Drooping eyelid Part 2

What to Expect at Your Office Visit

Your health care provider will get a medical history and perform a physical examination.

Medical history questions may include:

  • Are both eyelids affected or just one?
  • How long has this been present?
  • Is it getting worse or staying the same?
  • Is it present all of the time or only sometimes?
  • What other symptoms do you have?

The physical examination may include a detailed assessment of nerve functioning.

Diagnostic tests that may be performed include:

  • Slit-lamp examination
  • Tensilon test

Slit-lamp exam

The slit-lamp examination looks at structures that are at the front of the eye.

The slit-lamp is a low-power microscope combined with a high-intensity light source that can be focused to shine in a thin beam.

You will sit in a chair with the instrument placed in front of you. You will be asked to rest your chin and forehead on a support to keep your head steady.

The health care provider will examine your eyes, especially the eyelids, cornea, conjunctiva, sclera, and iris. Often a yellow dye (fluorescein) is used to help examine the cornea and tear layer. The dye is either added as a drop, or the health care provider may touch a fine strip of paper stained with the dye to the white of your eye. The dye rinses out of the eye with tears as you blink.
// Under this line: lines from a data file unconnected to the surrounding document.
Reaction catalysed:
- cysteamine + acetyl-CoA = S-acetylcysteamine + CoA
Rhea reactions: cysteamine + acetyl-CoA = S-acetylcysteamine + CoA (RHEA:23280)

This is EC 2.3.1.11, thioethanolamine S-acetyltransferase.
Other names: thioethanolamine acetyltransferase; thioltransacetylase B
Class: Transferases (EC 2.-.-.-) > Acyltransferases (EC 2.3.-.-) > Transferring groups other than amino-acyl groups (EC 2.3.1.-)
Comments:
- 2-sulfanylethan-1-ol (2-mercaptoethanol) can act as a substrate.
Semduramicin
KEGG drug group DG01222

Members:
* D05820  Semduramicin (USAN/INN)
* D01923  Semduramicin sodium (JAN/USAN)
Variants in Mus musculus: D175N (site-directed mutagenesis, about 50% of wild-type enzyme activity) [Yokota 2004]; D175N/D177N (site-directed mutagenesis, less than 5% of wild-type enzyme activity) [Yokota 2004]; D177N (site-directed mutagenesis, less than 10% of wild-type enzyme activity) [Yokota 2004]; D177N/E179Q (site-directed mutagenesis, nearly inactive mutant) [Yokota 2004]; E179Q (site-directed mutagenesis, about 30% of wild-type enzyme activity) [Yokota 2004]; E181Q (site-directed mutagenesis, about 30% of wild-type enzyme activity) [Yokota 2004]; site-directed mutagenesis at Cys-4 and Cys-5 residues results in increased sphingosine kinase activity [Kihara 2006]; G82D (catalytically inactive mutant) [Kusner 2007]; S225A (the mutation prevents ERK1/2-mediated phosphorylation and membrane localization of SK1) [Kusner 2007]; G82D (catalytically inactive. Overexpression in myoblast cells significantly increases cell growth and delays the beginning of myogenesis) [Meacci 2008]; generation of enzyme-deficient sphk1-/- mice, platelets from sphk1-/- mice do not show spontaneous or activation-dependent formation of platelet-leukocyte aggregates and a significantly increased activation-dependent ATP release and in vitro thrombus formation compared with the wild-type [Muenzer 2014]; G213E/L219A (site-directed mutagenesis, the mutant is catalytically inactive) [Baker 2013]; L219A (site-directed mutagenesis, the mutant shows about 38% of wild-type activity) [Baker 2013]; construction of catalytically inactive deletion mutants DELTA1-227 and DELTA227-618 [Baker 2013]
Subunits in Mus musculus: monomer (1 * 43000, SDS-PAGE) [Kihara 2006]; oligomer [Kihara 2006]
Molecular weight in Mus musculus: 34000 Da (SDS-PAGE) [Kihara 2006]; 43000 Da (SDS-PAGE) [Kihara 2006, Kusner 2007]; 43300 Da (calculated from sequence of cDNA) [Kihara 2006]; lesser amounts of immunoreactive protein migrate in the 45-48 kDa range [Kusner 2007]
pH optimum in Mus musculus: 7.5 [Liu 2000]; 7.5 (assay at) [Fukuda 2003]; 7.4 (assay at) [Yokota 2004, Billich 2003]
pH range in Mus musculus: 6.5-8 [Liu 2000]
Temperature optimum in Mus musculus: 37 °C (assay at) [Fukuda 2003, Yokota 2004]; 30 °C (assay at) [Billich 2003]
Cloning in Mus musculus: DNA and amino acid sequence determination and analysis [Kee 2005]; expression of FLAG-tagged isozyme SK1 splicing variant a in HEK293 cells [Yokota 2004]; overexpression of isozymes SPHK1 and SPHK2 in cytosol of HEK293 cells [Baumruker 2005]; isozymes SPHK1 and SPHK2, expression in HEK293 cells as EGFP-fusion proteins [Billich 2003]; expressed in the adenovirus shuttle vector pAdlox [Soldi 2007]; expressed in NIH3T3 cells [Leclerq 2006]; expressed in HEK -293T cells and embryonal carcinoma cells [Kihara 2006]; expression of isoform SphK1a in HEK-293 cell [Ter Braak 2009]; overexpression in C2C12 cell [Meacci 2008]
Purification in Mus musculus: isozyme SPHK1 [Kee 2005]; G-Sepharose column chromatography [Soldi 2007]
Application in Mus musculus: medicine (targeting SPHK may provide a novel therapeutic tool to treat bronchial asthma) [Nishiuma 2008]; medicine (synthesis of shingosine kinase substrates as sphingosine 1-phosphate receptor prodrugs, with varying activities at the five sphingosine 1-phosphate receptors. Substrate (2R)-2-amino-2-[5-(4-octylphenyl)-1H-imidazol-2-yl]propan-1-ol causes lymphopenia for more than 20h) [Foss 2009]; medicine (treatment of wild-type and Sphk1 null mouse hearts by ischaemic postconditioning. Postconditioning consisting of 5 s of ischaemia and 5 s of reperfusion for three cycles after the index ischaemia, protects hearts against ischaemia/reperfusion injury, recovery of left ventricular developed pressure and maximum velocity of increase or decrease of left ventricular pressure are elevated and left ventricular end-diastolicpressure is decreased, infarction size is reduced from 40% in the control group to 29% of the risk area in the postconditioning group. Phosphorylation of Akt and extracellular signal-regulated kinases is increased at 10 min of reperfusion. The protection induced by postconditioning is abolished in Sphk1 null mouse hearts) [Jin 2008]; medicine (chronic activation of SPHK1-S1P signalling results in both pathological cardiac remodelling through reactive oxygen species mediated by S1P3 and favourable cardioprotective effects) [Takuwa 2010]; medicine (In the azoxymethane murine model of colon cancer, SphK1 and sphingosine 1-phosphate are significantly elevated in colon cancer tissues compared to normal mucosa. Blood levels of sphingosine 1-phosphate are higher in mice with colon cancers than in those without cancers. SphK1-/- mice subjected to azoxymethane have significantly less aberrant crypt foci formation and significantly reduced colon cancer development) [Kawamori 2009]; medicine (when sphingosine kinase 1 is deleted in Sandhoff disease mice, a prototypical neuronopathic lysosomal storage disorder, a milder disease course occurs, with decreased proliferation of glial cells and less-pronounced astrogliosis. A similar result of milder disease course and reduced astroglial proliferation is obtained by deletion of the gene for the S1P(3) receptor, a G protein-coupled receptor enriched in astrocytes) [Wu 2008]; medicine (after 4 weeks of systemic ovalbumin sensitization and local airway challenge, airway responsiveness increases less in SphK1-/- compared with wild-type mice, whereas pulmonary vascular responsiveness is greatly increased and does not differ between strains. Acute lung inflammation leads to an increase in eosinophils and mRNA expression for sphingosine 1-phosphate phosphatase 2 and sphingosine 1-phosphate lyase in lungs of wild-type but not SphK1-/- mice. After repetitive allergen exposure for 8 weeks, airway responsiveness is not augmented in SphK1-/- or wild-type mice, but pulmonary vascular responsiveness is increased in both strains, with significantly higher vascular responsiveness in SphK1-/- mice compared with that seen in wild-type mice) [Haberberger 2009]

Next, drops may be placed in your eyes to widen (dilate) your pupils. The drops take about 15 to 20 minutes to work. The slit-lamp examination is then repeated using another small lens held close to the eye, so the back of the eye can be examined.

Pathology

Myasthenia gravis is a common neurogenic ptosis which could be also classified as neuromuscular ptosis because the site of pathology is at the neuromuscular junction. Studies have shown that up to 70% of myasthenia gravis patients present with ptosis, and 90% of these patients will eventually develop ptosis. In this case, ptosis can be unilateral or bilateral and its severity tends to be oscillating during the day, because of factors such as fatigue or drug effect. This particular type of ptosis is distinguished from the others with the help of a Tensilon challenge test and blood tests. Also, specific to myasthenia gravis is the fact that coldness inhibits the activity of cholinesterase, which makes possible differentiating this type of ptosis by applying ice onto the eyelids. Patients with myasthenic ptosis are very likely to still experience a variation of the drooping of the eyelid at different hours of the day.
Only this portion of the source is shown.